Nel dirsi “pronto ad analizzare le richieste” del premier magiaro e a dare “assistenza adeguata, se la situazione lo richiede, in linea con la legge dell’Ue“, l’esecutivo comunitario puntualizza che “la solidarietà è una strada a doppio senso: tutti gli Stati devono contribuire.

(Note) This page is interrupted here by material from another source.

The MAPK signaling module organized by arrestin
How Does Arrestin Assemble MAPKs into a Signaling  Complex?. Xiufeng Song, et al. J Biol Chem. 2009 Jan 2;284(1):685-695. PMC2610502, F9

Model of the MAPK signaling module organized by arrestin. Front (A) and side (B) views of the three-dimensional model of arrestin complex with the three MAP kinases are shown. Arrestin (green) is shown as an elongated two-domain molecule. All the kinases are shown with thick cylinders representing kinase domain, and thin ones representing N- and C-terminal elements. MAPKKK (pink) is represented as ASK1 dimer in the JNK3 pathway with its C and kinase domain interacting with arrestin, and MAPK (purple) with its N terminus interacting with arrestin. MAPKK (yellow) also interacts with both domains of arrestin.

Text mining of the figure suggests these Homo sapiens genes: MAPK11, MAPK9, MAP2K5, MAPK14, MAPK12, MAP2K6, MAPK13, MAP2K7, MAPK1, MAP2K4, MAP2K3, SAG, MAPK3, MAPK8, MAPK10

Non è un menu à la carte, in cui si sceglie la gestione delle frontiere e si rifiutano le decisioni sui ricollocamenti“.
Il botta e risposta – un vicendevole mostrarsi i denti col sorriso sulle labbra – arriva a ridosso dell’attesa sentenza della Corte di giustizia europea, in calendario per mercoledì, sui ricorsi di Ungheria e Slovacchia contro il programma da 98.255 “relocation” da Italia e Grecia (decise due anni fa dal Consiglio europeo, a maggioranza qualificata), a cui le cancellerie di Budapest, Varsavia e Praga si sono rifiutate di partecipare, incorrendo in una procedura d’infrazione, che a breve potrebbe trasformarsi in un deferimento alla giustizia Ue.

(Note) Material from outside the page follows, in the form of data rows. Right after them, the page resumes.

microRNA: hsa-miR-3622b-5p
Species: Mus musculus
Database: miRTarBase
Content: experimentally tested microRNA to target interactions; genes are those of the organism named

Weak evidence from HITS-CLIP聽, PMID 24038734 (1):
Cd59a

Molto dipenderà però dalla decisione della Corte Ue di mercoledì, se accoglierà o meno il parere dell’avvocato generale Yves Bot con cui aveva sollecitato i giudici a “respingere” i ricorsi presentati da Ungheria e Slovacchia, riconoscendo, tra l’altro, come il meccanismo sulle relocation dia un contributo “reale e proporzionato a far sì che Italia e Grecia facciano fronte alle conseguenze della crisi migratoria”.

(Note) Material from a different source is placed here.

Pathway figure: The microbiome and its metabolites in ankylosing spondylitis
Paper: Role of the microbiome and its metabolites in ankylosing spondylitis. Zi-Yi Song, et al. Front Immunol. 2022;13:1010572. PMC9608452, F2
Candidate Homo sapiens genes, from OCR of the figure and alias matching: CXCL13, APC, XBP1, ATF6, IL18

Caption: The intestinal microbiome and its metabolites may contribute to AS pathogenesis. (A) The interaction of gut microbiota and HLA-B27 may increase the risk of AS through two mechanisms. Firstly, HLA-B27 provides specific peptides, such as certain bacterial antigenic components (e.g.polypeptide structures of Klebsiella and Shigella), to APCs (e.g., CD8+ T or DC cells), resulting in cross-react on molecularly similar self-peptides. Secondly, misfolding of HLA-B27 within ER leads to ER stress, which triggers the UPR or autophagy, activating IL-23/IL-17 axis in the bowel and joints and simultaneously activating B cells to secrete IgA. However, the role of UPR in HLA-B27-driven inflammation has not been demonstrated in humans. (B) Dysbiosis leads to increased permeability between IECs, associated with reductions in cathelicidins and mucins, disruption of TJ proteins, impairment of GVBs, etc. Bacteria and bacterial products subsequently enter the bloodstream, inducing inflammation of the colonized tissue. However, it is uncertain whether there is bacterial translocation in AS patients. (C) Many immune cells (e.g., Th17, Treg, ILC3, MAIT, γδ T, NKT, LTi-like cells, DCs, macrophage et al.) reside in the intestinal mucosa. Dysbiosis triggers these cells to increase pro-inflammatory cytokines (such as IL-17, IL-23, TNF-α, IFN-γ, IL-7, IL-22, et al.) and decrease anti-inflammatory cytokines (such as IL-10). This activates the IL-23/IL-17 pathway and increases the Th17/Treg ratio, ultimately triggering or exacerbating inflammation in the gut and joints. AS: ankylosing spondylitis; HLA-B27: human leukocyte antigen B27; APCs: antigen-presenting cells; DC: dendritic cell; ER: endoplasmic reticulum; UPR: unfolded protein response; IECs: intestinal epithelial cells; TJ: tight junction; GVB: gut vascular barrier; Th17: T helper 17 cells; Treg: T regulatory cell; ILC3: innate lymphoid cell 3; MAIT: mucosal-associated invariant T cell; NKT: natural killer T cell; IL-17: interleukin 17; TNF-α: tumor necrosis factor-α; IFN-γ: interferon-γ; SCFAs: short chain fatty acids; Trp: tryptophan.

Il pronunciamento dei giudici di Lussemburgo sarà determinante anche per il negoziato sulla revisione del regolamento di Dublino, in stallo per la ferrea opposizione dei Paesi Visegrad (Ungheria, Polonia, Slovacchia, e Repubblica Ceca) al meccanismo di redistribuzione dei profughi. I dati sui ricollocamenti intanto non lasciano spazio ad esultanze: in tutto, al 31 agosto, sono stati 27.428, di questi 8.212 dall’Italia e 19.216 dalla Grecia. E anche se a Bruxelles sottolineano che i profughi delle nazionalità candidabili arrivati fino al 31 settembre dovranno essere trasferiti negli altri Stati membri, anche oltre la scadenza di settembre, fino a completamento, la strada di fronte è ancora lunga.